Kurczak w szynce parmeńskiej i pesto jest jednym z ulubionych dań naszych dzieci (i gości). Córeczki nakładają sobie olbrzymie porcje, po których po chwili i tak nie ma ani śladu. W jego przygotowaniu można użyć gotowego pesto ze słoiczka, ale zdecydowanie polecam produkcję własnego. Wbrew pozorom zajmuje to chwilę, a smak jest po prostu wyśmienity! Pesto można zrobić wcześniej i przechowywać w lodówce. A w tygodniu, kiedy nie ma czasu na skomplikowane dania, wystarczy po pracy jedynie wskoczyć do sklepu po kurczaka, szynkę parmeńską oraz makaron tagliatelle (z którym danie to jest najlepsze moim zdaniem), a potem - rach-ciach! - i pożywna kolacja gotowa.

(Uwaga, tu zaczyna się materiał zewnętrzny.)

Paper: PMC3524318
Gene lists read by software from the paper's tables and supplementary files (Rummagene). Names were converted to human gene symbols, whatever the organism studied; row order is not kept.

Column: 1752-0509-6-S3-S9.nxml--Gene
Caption: is composed of several large incoming-edge hubs and reflects a star shape topology. The **1**  List of the 10 most important incoming-edge hubsCEACAM6EPAS1CALB2UPK1AKRT81PDZK1MT2AFANCD2C20orf160WDR51A
Genes (10): EPAS1, CCM2L, PDZK1, KRT81, MT2A, FANCD2, CEACAM6, UPK1A, POC1A, CALB2
Paper: PMC12783836
Source: Rummagene, which extracts columns of genes from supplementary tables. Genes are given as human symbols even where the study used another organism, and not in the table's order.

Column: 41398_2025_Article_3738.nxml-Table_2-Exposures
Genes (12): ARTN CRP CX3CL1 CXCL5 DNER EIF4EBP1 FGF23 IL20 IL6R LTA TNFSF12 TNFSF14

Column: 41398_2025_3738_MOESM3_ESM.xlsx-Table_S1-Unnamed_1; 41398_2025_3738_MOESM3_ESM.xlsx-Table_S2-Table_S2_Causalities_in_the_forward_MR; 41398_2025_3738_MOESM3_ESM.xlsx-Table_S3-Unnamed_1; 41398_2025_3738_MOESM3_ESM.xlsx-Table_S4-Table_S4_Heterogeneity_Test_Results_Based_on_the_Inverse-Variance_Weighted_IVW_Model; 41398_2025_3738_MOESM3_ESM.xlsx-Table_S4-Unnamed_7
Genes (94): ADA ARTN AXIN1 CASP8 CCL11 CCL13 CCL19 CCL2 CCL20 CCL23 CCL25 CCL28 CCL3 CCL4 CCL7 CCL8 CD244 CD274 CD40 CD5 CD6 CDCP1 CRP CSF1 CST5 CX3CL1 CXCL1 CXCL10 CXCL11 CXCL5 CXCL6 CXCL8 CXCL9 DNER EIF4EBP1 FGF19 FGF21 FGF23 FGF5 FLT3LG GDNF HGF IFNG IL10 IL10RA IL10RB IL12B IL13 IL15RA IL17A IL17C IL18 IL18R1 IL1A IL1B IL2 IL20 IL20RA IL22RA1 IL24 IL2RB IL33 IL4 IL5 IL6 IL6R IL7 KITLG LIF LIFR LTA MMP1 MMP10 NGF NRTN NTF3 OSM PLAU S100A12 SIRT2 SLAMF1 STAMBP SULT1A1 TGFA TGFB1 TNF TNFRSF11B TNFRSF9 TNFSF10 TNFSF11 TNFSF12 TNFSF14 TSLP VEGFA

Column: 41398_2025_3738_MOESM3_ESM.xlsx-Table_S5-Table_S5_Pleiotropy_assessment_for_the_significant_results_of_forward_MR_analyses
Genes (31): ADA ARTN CCL23 CCL4 CCL7 CD40 CD6 CRP CX3CL1 CXCL1 CXCL5 DNER EIF4EBP1 FGF23 FGF5 GDNF IL17C IL18 IL18R1 IL1A IL20 IL24 IL6R LTA SIRT2 SULT1A1 TNFRSF11B TNFSF11 TNFSF12 TNFSF14 VEGFA

Column: 41398_2025_3738_MOESM3_ESM.xlsx-Table_S6-Unnamed_1
Genes (6): CCL19 CRP FGF19 IL20RA KITLG NTF3

Column: 41398_2025_3738_MOESM3_ESM.xlsx-Table_S7-Table_S7_Colocalization_Analysis
Genes (17): ARTN CCL19 CRP CX3CL1 CXCL5 DNER EIF4EBP1 FGF19 FGF23 IL20 IL20RA IL6R KITLG LTA NTF3 TNFSF12 TNFSF14
Genes (27): ANPEP, BLK, C11orf21, CD19, CDC45, CDC6, CDCA2, CDCA8, CENPF, CENPU, CST7, FPR1, IL18RAP, KCNJ15, KRT23, MS4A1, NCF1, NFE2, P2RY2, PCLAF, PIMREG, SIGLEC5, SLC16A3, STK17B, TNNT1, TREM1, UBE2C
Column: pone.0029922.s001.pdf-69-GPR84

Genes (27): APOBEC3B, ARG1, BIRC5, CCNB2, CD177, CSTA, CTSG, FCAR, FCN1, FCN2, FOLR3, HCAR3, HSH2D, KIF23, LILRA2, LILRA3, LTF, LYZ, MBD2, MCEMP1, MNDA, PPBP, PRG3, RETN, RGR, TAGAP, VNN2
Column: pone.0029922.s001.pdf-70-DKFZP586P0123

Genes (7): AQP9, CAMP, CLEC4D, MPO, S100A8, S100A9, S100P
Column: pone.0029922.s001.pdf-71-ENST00000258817

Genes (30): ADH1C, AQP1, ATP1A2, C7, CAVIN1, CCDC102B, CCL19, CCN1, CD34, CLEC14A, COL3A1, GJA4, HEYL, HIGD1B, IL33, MGP, MYH11, NOSTRIN, NR2F2, PCDH12, PLAT, PLVAP, ROBO4, SMOC2, SOD3, THBS2, TNXB, UBD, VWA1, VWF
Column: pone.0029922.s001.pdf-72-Unnamed_0

Genes (31): A2M, ANO1, C1R, C1S, CCL21, CGNL1, CLDN5, COL1A2, COL4A1, CXCL14, DIPK2B, FBLN5, GGT5, GPC3, GUCY1A1, KCNE4, LRRC32, MMRN2, NPR1, OLFML2B, PLN, PRELP, PTGDS, PTPRB, RARRES2, RCAN2, SEMA3G, SV2B, SYNPO, TM4SF1, USHBP1
Column: pone.0029922.s001.pdf-73-ACTA2

Genes (27): ADCY2, ADIRF, AGT, ALDH1A3, AOC3, CCL15, CFH, DCN, DOCK6, DPT, EHD2, FCN3, FMO3, FXYD1, GNG11, GPR4, ISLR, ITIH5, KANK3, KCNJ8, MYCT1, NTRK1, PDGFRB, S100B, SPRY1, TPPP3, TTYH1
Column: pone.0029922.s001.pdf-74-COL27A1

Genes (26): AFAP1L2, COL18A1, CPXM2, DEPP1, EDNRB, EFCC1, EGFL7, FZD4, IGFBP3, INS, JCAD, MALL, MMP11, NDRG2, NID2, NKD2, PAPLN, PARM1, PLXDC1, PTH1R, RBP5, RGS16, SCN2B, SCN4B, SPON2, TNS2
Column: pone.0029922.s001.pdf-75-PLEKHA4

Paper: PMC3253802 (part 1 of 2)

Danie to jest pyszne, ładnie wygląda i sprawdza się idealnie, gdy chcemy zachwycić gości smakiem i wyglądem potrawy, nie wkładając w to morderczego wysiłku.
Składniki (4 porcje)
2 podwójne piersi z kurczaka
8 plastrów szynki parmeńskiej
10 pomidorków koktajlowych, przekrojonych na pół
liście bazylii
Pesto:
słoiczek pomidorów suszonych w oliwie (wraz z oliwą)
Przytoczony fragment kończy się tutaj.